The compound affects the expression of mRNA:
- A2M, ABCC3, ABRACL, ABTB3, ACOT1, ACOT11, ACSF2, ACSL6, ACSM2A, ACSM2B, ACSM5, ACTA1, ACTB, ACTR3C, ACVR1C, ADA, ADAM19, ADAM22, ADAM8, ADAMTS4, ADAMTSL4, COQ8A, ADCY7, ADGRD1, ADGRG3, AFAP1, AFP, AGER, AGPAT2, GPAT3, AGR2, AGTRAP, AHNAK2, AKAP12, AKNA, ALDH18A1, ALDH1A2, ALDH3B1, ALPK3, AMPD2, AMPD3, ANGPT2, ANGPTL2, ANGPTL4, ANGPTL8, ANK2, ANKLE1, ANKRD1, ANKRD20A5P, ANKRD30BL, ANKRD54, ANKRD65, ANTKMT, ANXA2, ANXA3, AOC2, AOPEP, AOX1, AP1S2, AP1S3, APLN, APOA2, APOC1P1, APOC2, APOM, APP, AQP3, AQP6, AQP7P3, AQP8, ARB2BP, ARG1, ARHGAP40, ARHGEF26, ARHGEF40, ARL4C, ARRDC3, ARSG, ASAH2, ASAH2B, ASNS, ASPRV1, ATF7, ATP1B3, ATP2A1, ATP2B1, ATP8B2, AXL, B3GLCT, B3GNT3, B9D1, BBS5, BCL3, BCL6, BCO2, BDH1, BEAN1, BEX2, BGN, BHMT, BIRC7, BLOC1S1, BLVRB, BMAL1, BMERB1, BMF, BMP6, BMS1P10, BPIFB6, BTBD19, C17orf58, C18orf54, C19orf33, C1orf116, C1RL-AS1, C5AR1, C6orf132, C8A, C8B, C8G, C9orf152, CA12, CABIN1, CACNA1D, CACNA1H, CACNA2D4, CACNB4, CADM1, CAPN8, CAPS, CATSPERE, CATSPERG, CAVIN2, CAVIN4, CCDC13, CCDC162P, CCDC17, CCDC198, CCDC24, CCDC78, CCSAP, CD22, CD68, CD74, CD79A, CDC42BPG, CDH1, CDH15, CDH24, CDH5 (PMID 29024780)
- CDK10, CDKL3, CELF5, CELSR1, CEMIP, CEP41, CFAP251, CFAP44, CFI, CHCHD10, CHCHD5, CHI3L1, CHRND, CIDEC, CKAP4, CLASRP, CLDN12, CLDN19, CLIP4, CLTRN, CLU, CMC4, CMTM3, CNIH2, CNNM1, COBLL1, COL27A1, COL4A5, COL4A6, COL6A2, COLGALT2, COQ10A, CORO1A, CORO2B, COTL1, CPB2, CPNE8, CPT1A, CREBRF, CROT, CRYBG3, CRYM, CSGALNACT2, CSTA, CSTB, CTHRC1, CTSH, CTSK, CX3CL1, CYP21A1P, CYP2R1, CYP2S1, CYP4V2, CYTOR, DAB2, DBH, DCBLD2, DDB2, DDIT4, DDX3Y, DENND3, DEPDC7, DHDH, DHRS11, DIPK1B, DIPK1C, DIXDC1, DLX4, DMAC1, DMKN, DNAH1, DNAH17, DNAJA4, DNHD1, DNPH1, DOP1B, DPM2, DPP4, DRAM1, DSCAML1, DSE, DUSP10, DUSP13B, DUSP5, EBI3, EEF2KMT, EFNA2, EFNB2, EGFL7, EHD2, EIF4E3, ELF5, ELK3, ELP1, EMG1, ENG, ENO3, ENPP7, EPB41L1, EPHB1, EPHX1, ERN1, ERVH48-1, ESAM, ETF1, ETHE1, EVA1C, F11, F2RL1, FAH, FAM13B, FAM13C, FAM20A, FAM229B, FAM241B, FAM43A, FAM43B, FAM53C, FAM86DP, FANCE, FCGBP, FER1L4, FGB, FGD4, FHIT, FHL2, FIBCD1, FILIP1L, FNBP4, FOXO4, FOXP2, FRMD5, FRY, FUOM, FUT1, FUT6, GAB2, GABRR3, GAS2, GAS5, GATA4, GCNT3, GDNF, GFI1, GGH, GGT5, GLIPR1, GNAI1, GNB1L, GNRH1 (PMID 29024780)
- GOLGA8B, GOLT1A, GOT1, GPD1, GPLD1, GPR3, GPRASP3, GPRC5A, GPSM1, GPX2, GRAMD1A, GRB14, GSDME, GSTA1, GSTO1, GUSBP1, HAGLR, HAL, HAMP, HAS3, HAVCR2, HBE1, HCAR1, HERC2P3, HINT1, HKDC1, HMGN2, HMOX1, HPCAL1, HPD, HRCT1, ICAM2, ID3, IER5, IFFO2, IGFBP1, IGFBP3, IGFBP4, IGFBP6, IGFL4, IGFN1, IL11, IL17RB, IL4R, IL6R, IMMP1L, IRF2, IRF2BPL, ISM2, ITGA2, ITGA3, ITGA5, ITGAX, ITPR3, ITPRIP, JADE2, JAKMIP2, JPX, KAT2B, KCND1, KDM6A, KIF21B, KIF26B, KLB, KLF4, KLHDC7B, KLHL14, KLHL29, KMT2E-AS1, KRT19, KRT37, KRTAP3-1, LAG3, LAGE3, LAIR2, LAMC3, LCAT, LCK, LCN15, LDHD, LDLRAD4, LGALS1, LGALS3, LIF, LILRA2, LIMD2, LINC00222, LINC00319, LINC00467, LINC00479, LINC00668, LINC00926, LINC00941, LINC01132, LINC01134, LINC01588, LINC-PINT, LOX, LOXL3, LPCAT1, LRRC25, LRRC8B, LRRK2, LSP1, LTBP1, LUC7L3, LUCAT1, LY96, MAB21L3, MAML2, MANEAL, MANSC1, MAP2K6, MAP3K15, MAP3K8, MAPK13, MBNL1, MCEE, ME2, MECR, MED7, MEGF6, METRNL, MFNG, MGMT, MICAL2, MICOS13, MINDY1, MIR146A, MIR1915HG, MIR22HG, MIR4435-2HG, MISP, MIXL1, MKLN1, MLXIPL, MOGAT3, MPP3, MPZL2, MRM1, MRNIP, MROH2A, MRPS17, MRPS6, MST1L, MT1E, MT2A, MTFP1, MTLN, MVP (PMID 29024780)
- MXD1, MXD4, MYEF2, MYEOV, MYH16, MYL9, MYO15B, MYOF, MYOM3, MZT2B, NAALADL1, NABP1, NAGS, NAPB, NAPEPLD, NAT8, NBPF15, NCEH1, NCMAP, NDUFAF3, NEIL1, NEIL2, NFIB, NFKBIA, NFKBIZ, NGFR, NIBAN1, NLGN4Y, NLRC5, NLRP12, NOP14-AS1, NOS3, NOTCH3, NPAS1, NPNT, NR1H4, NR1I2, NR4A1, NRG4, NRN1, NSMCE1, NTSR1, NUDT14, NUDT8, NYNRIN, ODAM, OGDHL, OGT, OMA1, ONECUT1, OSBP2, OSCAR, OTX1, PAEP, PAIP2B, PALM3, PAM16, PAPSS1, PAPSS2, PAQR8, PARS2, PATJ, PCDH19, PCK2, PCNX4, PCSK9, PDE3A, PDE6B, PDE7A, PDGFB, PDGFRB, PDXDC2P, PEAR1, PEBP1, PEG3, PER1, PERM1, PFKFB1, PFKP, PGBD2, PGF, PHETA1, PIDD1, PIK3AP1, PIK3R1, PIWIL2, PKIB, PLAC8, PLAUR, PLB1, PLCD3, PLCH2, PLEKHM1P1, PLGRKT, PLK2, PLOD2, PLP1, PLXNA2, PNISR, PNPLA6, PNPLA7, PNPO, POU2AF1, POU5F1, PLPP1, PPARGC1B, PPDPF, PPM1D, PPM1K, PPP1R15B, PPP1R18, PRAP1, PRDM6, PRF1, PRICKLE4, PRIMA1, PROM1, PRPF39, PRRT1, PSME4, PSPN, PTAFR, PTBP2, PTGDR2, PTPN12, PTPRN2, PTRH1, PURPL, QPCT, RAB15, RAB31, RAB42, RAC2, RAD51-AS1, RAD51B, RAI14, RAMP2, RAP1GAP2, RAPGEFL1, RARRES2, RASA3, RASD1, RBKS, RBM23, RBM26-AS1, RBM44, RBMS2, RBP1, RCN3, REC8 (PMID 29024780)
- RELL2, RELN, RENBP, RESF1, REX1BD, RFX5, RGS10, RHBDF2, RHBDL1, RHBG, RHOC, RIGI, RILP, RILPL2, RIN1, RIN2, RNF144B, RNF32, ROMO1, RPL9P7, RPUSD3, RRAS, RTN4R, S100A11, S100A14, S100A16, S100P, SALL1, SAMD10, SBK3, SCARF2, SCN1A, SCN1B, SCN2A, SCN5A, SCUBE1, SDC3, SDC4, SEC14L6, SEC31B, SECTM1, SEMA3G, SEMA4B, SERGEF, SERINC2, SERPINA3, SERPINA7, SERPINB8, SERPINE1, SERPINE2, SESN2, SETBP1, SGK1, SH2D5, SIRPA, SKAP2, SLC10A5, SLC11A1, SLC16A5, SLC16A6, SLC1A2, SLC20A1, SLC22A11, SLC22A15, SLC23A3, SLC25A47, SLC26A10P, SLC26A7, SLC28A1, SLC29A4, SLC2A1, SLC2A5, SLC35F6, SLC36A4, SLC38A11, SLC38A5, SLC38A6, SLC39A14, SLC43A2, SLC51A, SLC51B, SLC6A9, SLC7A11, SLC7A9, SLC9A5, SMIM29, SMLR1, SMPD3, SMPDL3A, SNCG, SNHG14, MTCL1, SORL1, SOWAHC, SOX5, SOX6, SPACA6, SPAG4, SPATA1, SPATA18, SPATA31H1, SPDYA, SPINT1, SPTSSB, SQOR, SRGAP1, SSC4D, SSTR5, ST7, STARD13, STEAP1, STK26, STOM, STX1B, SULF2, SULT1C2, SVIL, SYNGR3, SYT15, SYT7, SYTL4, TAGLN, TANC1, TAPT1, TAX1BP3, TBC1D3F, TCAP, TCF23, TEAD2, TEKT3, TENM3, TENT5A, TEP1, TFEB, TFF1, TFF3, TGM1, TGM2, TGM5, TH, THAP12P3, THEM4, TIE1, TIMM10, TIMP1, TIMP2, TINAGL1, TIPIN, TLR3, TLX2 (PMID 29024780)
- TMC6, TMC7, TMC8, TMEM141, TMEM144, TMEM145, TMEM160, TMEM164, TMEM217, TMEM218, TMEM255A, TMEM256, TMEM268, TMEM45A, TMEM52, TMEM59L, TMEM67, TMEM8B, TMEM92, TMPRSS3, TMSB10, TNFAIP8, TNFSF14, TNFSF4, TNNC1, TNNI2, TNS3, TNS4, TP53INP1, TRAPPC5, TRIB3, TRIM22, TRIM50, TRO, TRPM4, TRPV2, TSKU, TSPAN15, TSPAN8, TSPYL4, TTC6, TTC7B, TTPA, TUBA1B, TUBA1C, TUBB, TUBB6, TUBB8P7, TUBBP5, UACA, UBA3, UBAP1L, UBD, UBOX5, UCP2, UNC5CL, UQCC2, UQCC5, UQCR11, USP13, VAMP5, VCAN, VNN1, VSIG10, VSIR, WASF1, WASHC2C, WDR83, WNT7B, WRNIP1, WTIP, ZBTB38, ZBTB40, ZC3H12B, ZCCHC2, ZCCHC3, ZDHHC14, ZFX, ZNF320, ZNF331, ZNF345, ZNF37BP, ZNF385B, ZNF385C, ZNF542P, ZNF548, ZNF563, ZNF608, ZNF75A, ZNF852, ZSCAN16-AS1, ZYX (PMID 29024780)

------------------------------------------------

:: ABOUT THIS EXERCISE ::
Nothing but the lines from the top of the entries above through the line with "CDH5 (PMID 29024780)" should be set down, each exactly as written.

:: EXERCISE RESPONSE ::
The compound affects the expression of mRNA:
- A2M, ABCC3, ABRACL, ABTB3, ACOT1, ACOT11, ACSF2, ACSL6, ACSM2A, ACSM2B, ACSM5, ACTA1, ACTB, ACTR3C, ACVR1C, ADA, ADAM19, ADAM22, ADAM8, ADAMTS4, ADAMTSL4, COQ8A, ADCY7, ADGRD1, ADGRG3, AFAP1, AFP, AGER, AGPAT2, GPAT3, AGR2, AGTRAP, AHNAK2, AKAP12, AKNA, ALDH18A1, ALDH1A2, ALDH3B1, ALPK3, AMPD2, AMPD3, ANGPT2, ANGPTL2, ANGPTL4, ANGPTL8, ANK2, ANKLE1, ANKRD1, ANKRD20A5P, ANKRD30BL, ANKRD54, ANKRD65, ANTKMT, ANXA2, ANXA3, AOC2, AOPEP, AOX1, AP1S2, AP1S3, APLN, APOA2, APOC1P1, APOC2, APOM, APP, AQP3, AQP6, AQP7P3, AQP8, ARB2BP, ARG1, ARHGAP40, ARHGEF26, ARHGEF40, ARL4C, ARRDC3, ARSG, ASAH2, ASAH2B, ASNS, ASPRV1, ATF7, ATP1B3, ATP2A1, ATP2B1, ATP8B2, AXL, B3GLCT, B3GNT3, B9D1, BBS5, BCL3, BCL6, BCO2, BDH1, BEAN1, BEX2, BGN, BHMT, BIRC7, BLOC1S1, BLVRB, BMAL1, BMERB1, BMF, BMP6, BMS1P10, BPIFB6, BTBD19, C17orf58, C18orf54, C19orf33, C1orf116, C1RL-AS1, C5AR1, C6orf132, C8A, C8B, C8G, C9orf152, CA12, CABIN1, CACNA1D, CACNA1H, CACNA2D4, CACNB4, CADM1, CAPN8, CAPS, CATSPERE, CATSPERG, CAVIN2, CAVIN4, CCDC13, CCDC162P, CCDC17, CCDC198, CCDC24, CCDC78, CCSAP, CD22, CD68, CD74, CD79A, CDC42BPG, CDH1, CDH15, CDH24, CDH5 (PMID 29024780)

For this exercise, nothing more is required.